Stupid CoWorkers

One of our servers crashed. I was watching our new system administrator trying to restore it. He inserted a CD and needed to type a path name to a directory named “i386.” He started to type it and paused, asking me, “Where’s the key for that line thing?” I asked what he was talking about, and he said, “You know, that one that looks like an upside-down exclamation mark.” I replied, “You mean the letter “i”?” and he said, “Yeah, that’s it!”

Stupid CoWorkers

Several years ago we had an intern who was none too swift. One day he was typing and turned to a secretary and said, “I’m almost out of typing paper. What do I do?” “Just use copier machine paper,” she told him. With that, the intern took his last remaining blank piece of paper, put it on the photocopier and proceeded to make five blank copies.

Stupid Tech Support

I was working the help desk.

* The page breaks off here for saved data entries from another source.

Metabolic pathways - Rhodopirellula baltica (part 3 of 6)
KEGG pathway rba01100
Organism: Rhodopirellula baltica (Prokaryotes > Bacteria > Planctomycetota > Rhodopirellula)

Heme biosynthesis, plants and bacteria, glutamate => heme (module M00121, partly present):
4. 5-Aminolevulinate <=> Porphobilinogen. Reaction R00036 (RB1856), as in step 3 of module M00926.
5. Porphobilinogen <=> Hydroxymethylbilane. Reaction R00084 (hemC), as in step 4 of module M00926.
6. Hydroxymethylbilane <=> Uroporphyrinogen III. Reaction R03165 (hemD), as in step 5 of module M00926.
7. Uroporphyrinogen III <=> Coproporphyrinogen III. Reaction R03197 (uroD), as in step 6 of module M00926.
8. Coproporphyrinogen III <=> Protoporphyrinogen IX. Reaction R03220 or R06895. No gene of this genome is placed on this step.
9. Protoporphyrinogen IX <=> Protoporphyrin. Protoporphyrinogen IX + 3 Oxygen <=> Protoporphyrin + 3 Hydrogen peroxide (R03222, EC 1.3.3.4). Catalysed by protoporphyrinogen/coproporphyrinogen III oxidase: hemY. Alternatively: Protoporphyrinogen IX + 3 Quinone <=> Protoporphyrin + 3 Hydroquinone (R09489, EC 1.3.5.3). Catalysed by menaquinone-dependent protoporphyrinogen oxidase: hemG (RB4887).
10. Protoporphyrin <=> Heme. Protoporphyrin + Fe2+ <=> Heme + 2 H+ (R00310, EC 4.98.1.1). Catalysed by protoporphyrin/coproporphyrin ferrochelatase: hemH.

KDO2-lipid A biosynthesis, Raetz pathway, LpxL-LpxM type (module M00060, partly present):
1. UDP-N-acetyl-alpha-D-glucosamine <=> UDP-3-O-(3-hydroxytetradecanoyl)-N-acetylglucosamine. (3R)-3-Hydroxytetradecanoyl-[acyl-carrier protein] + UDP-N-acetyl-alpha-D-glucosamine <=> Acyl-carrier protein + UDP-3-O-(3-hydroxytetradecanoyl)-N-acetylglucosamine (R04567, EC 2.3.1.129). Catalysed by UDP-N-acetylglucosamine acyltransferase: lpxA (RB4936).
2. UDP-3-O-(3-hydroxytetradecanoyl)-N-acetylglucosamine <=> UDP-3-O-(3-hydroxytetradecanoyl)-D-glucosamine. UDP-3-O-(3-hydroxytetradecanoyl)-N-acetylglucosamine + H2O <=> UDP-3-O-(3-hydroxytetradecanoyl)-D-glucosamine + Acetate (R04587, EC 3.5.1.108). Catalysed by UDP-3-O-[3-hydroxymyristoyl] N-acetylglucosamine deacetylase: lpxC (RB4934).
3. UDP-3-O-(3-hydroxytetradecanoyl)-D-glucosamine <=> UDP-2,3-bis(3-hydroxytetradecanoyl)glucosamine. UDP-3-O-(3-hydroxytetradecanoyl)-D-glucosamine + (3R)-3-Hydroxytetradecanoyl-[acyl-carrier protein] <=> UDP-2,3-bis(3-hydroxytetradecanoyl)glucosamine + Acyl-carrier protein (R04550, EC 2.3.1.191). Catalysed by UDP-3-O-[3-hydroxymyristoyl] glucosamine N-acyltransferase: lpdX (RB10539).
4. UDP-2,3-bis(3-hydroxytetradecanoyl)glucosamine <=> Lipid X. UDP-2,3-bis(3-hydroxytetradecanoyl)glucosamine + H2O <=> UMP + Lipid X (R04549, EC 3.6.1.54). Catalysed by UDP-2,3-diacylglucosamine hydrolase: RB10538.
5. UDP-2,3-bis(3-hydroxytetradecanoyl)glucosamine + Lipid X <=> Lipid A disaccharide. UDP-2,3-bis(3-hydroxytetradecanoyl)glucosamine + Lipid X <=> UDP + Lipid A disaccharide (R04606, EC 2.4.1.182). Catalysed by lipid-A-disaccharide synthase: lpxB (RB2725).
6. Lipid A disaccharide <=> 2,3,2'3'-Tetrakis(3-hydroxytetradecanoyl)-D-glucosaminyl-1,6-beta-D-glucosamine 1,4'-bisphosphate. ATP + Lipid A disaccharide <=> ADP + 2,3,2'3'-Tetrakis(3-hydroxytetradecanoyl)-D-glucosaminyl-1,6-beta-D-glucosamine 1,4'-bisphosphate (R04657, EC 2.7.1.130). Catalysed by tetraacyldisaccharide 4'-kinase: lpxK (RB7300).
7. 2,3,2'3'-Tetrakis(3-hydroxytetradecanoyl)-D-glucosaminyl-1,6-beta-D-glucosamine 1,4'-bisphosphate <=> 3-Deoxy-D-manno-octulosonyl-lipid IV(A). 2,3,2'3'-Tetrakis(3-hydroxytetradecanoyl)-D-glucosaminyl-1,6-beta-D-glucosamine 1,4'-bisphosphate + CMP-3-deoxy-D-manno-octulosonate <=> 3-Deoxy-D-manno-octulosonyl-lipid IV(A) + CMP (R04658, EC 2.4.99.12). Catalysed by 3-deoxy-D-manno-octulosonic-acid transferase: kdtA (RB11688).
8. 3-Deoxy-D-manno-octulosonyl-lipid IV(A) <=> KDO2-lipid IVA. 3-Deoxy-D-manno-octulosonyl-lipid IV(A) + CMP-3-deoxy-D-manno-octulosonate <=> KDO2-lipid IVA + CMP (R05074, EC 2.4.99.13). Catalysed by 3-deoxy-D-manno-octulosonic-acid transferase: kdtA.
9. KDO2-lipid IVA <=> Lauroyl-KDO2-lipid IV(A). Dodecanoyl-[acyl-carrier protein] + KDO2-lipid IVA <=> Lauroyl-KDO2-lipid IV(A) + Acyl-carrier protein (R05146, EC 2.3.1.241). Catalysed by Kdo2-lipid IVA lauroyltransferase/acyltransferase: htrB (RB7285).
10. Lauroyl-KDO2-lipid IV(A) <=> KDO2-lipid A. Reaction R05075. No gene of this genome is placed on this step.
Path2Models BMID000000140902: Carotenoid biosynthesis
Organism: Halorhabdus utahensis (strain DSM 12940 / JCM 11049 / AX-2)
8 reactions and 7 genes.
The model assigns no subsystems; reactions are grouped by the KEGG pathway of their KEGG reaction. Arrows are two-way because the pipeline did not curate directions.

- 2 Geranylgeranyl diphosphate <=> diphosphate(3-) + (1R,2R,3R)-prephytoene diphosphate in the intracellular. Geranylgeranyl-diphosphate:geranylgeranyl-diphosphate geranylgeranyltransferase (EC 2.5.1.32, 2.5.1.99), encoded by HUTA_RS00695.
- diphosphate(3-) + 15-cis-phytoene <=> (1R,2R,3R)-prephytoene diphosphate in the intracellular. prephytoene diphosphate:geranylgeranyl-diphosphate geranylgeranyltransferase (EC 2.5.1.32), encoded by HUTA_RS00695 or MetaCyc_GH3V_145_MONOMER or MetaCyc_GH3V_947_MONOMER.
- diphosphate(3-) + all-trans-phytoene <=> (1R,2R,3R)-prephytoene diphosphate in the intracellular. prephytoene diphosphate:geranylgeranyl-diphosphate geranylgeranyltransferase (EC 2.5.1.32, 2.5.1.99), encoded by HUTA_RS00695 or MetaCyc_GH3V_145_MONOMER or MetaCyc_GH3V_947_MONOMER.
- 2 Farnesyl diphosphate <=> diphosphate(3-) + presqualene diphosphate in the intracellular. farnesyl-diphosphate:farnesyl-diphosphate farnesyltransferase (EC 2.5.1.-, 2.5.1.103, 2.5.1.21, 2.5.1.96), encoded by HUTA_RS04575 or MetaCyc_GH3V_145_MONOMER or MetaCyc_GH3V_947_MONOMER.
- 15-cis-phytoene + an oxidized electron acceptor <=> all-trans-phytofluene + AH2 in the intracellular. 15-cis-phytoene:acceptor oxidoreductase (EC 1.3.99.-, 1.3.99.28, 1.3.99.29, 1.3.99.30, 1.3.99.31), encoded by crtID or crtID or MetaCyc_GH3V_322_MONOMER or MetaCyc_GH3V_2413_MONOMER.
- all-trans-zeta-carotene + AH2 <=> all-trans-phytofluene + an oxidized electron acceptor in the intracellular. 15-cis-phytoene:acceptor oxidoreductase (EC 1.3.5.5, 1.3.99.-, 1.3.99.28, 1.3.99.29, 1.3.99.30, 1.3.99.31), encoded by crtID or crtID.
- 2 H2O + lycopene + an oxidized electron acceptor <=> AH2 + dioxygen + neurosporene in the intracellular. Neurosporene, hydrogen-donor:oxygen oxidoreductase (EC 1.3.5.6, 1.3.99.26, 1.3.99.30, 1.3.99.31), encoded by crtID or crtID.
- 2 H2O + an oxidized electron acceptor + neurosporene <=> all-trans-zeta-carotene + AH2 + dioxygen in the intracellular. zeta-Carotene, hydrogen-donor:oxygen oxidoreductase (EC 1.3.5.6, 1.3.99.26, 1.3.99.28, 1.3.99.30, 1.3.99.31), encoded by crtID or crtID.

One day one of the computer operators called me and asked if anything “bad” would happen if she dropped coins into the openings of her PC. I asked her if this was something she was thinking of doing. She said, “never mind” and hung up. So I got out my trusty tool kit and paid her a visit. I opened her CPU case and sure enough, there was 40 cents.

Stupid Tech Support

Tech Support:

“What does the screen say now.”

Person:

“It says, `Hit ENTER when ready’.”

Tech Support:

“Well?”

Person:

“How do I know when it’s ready?”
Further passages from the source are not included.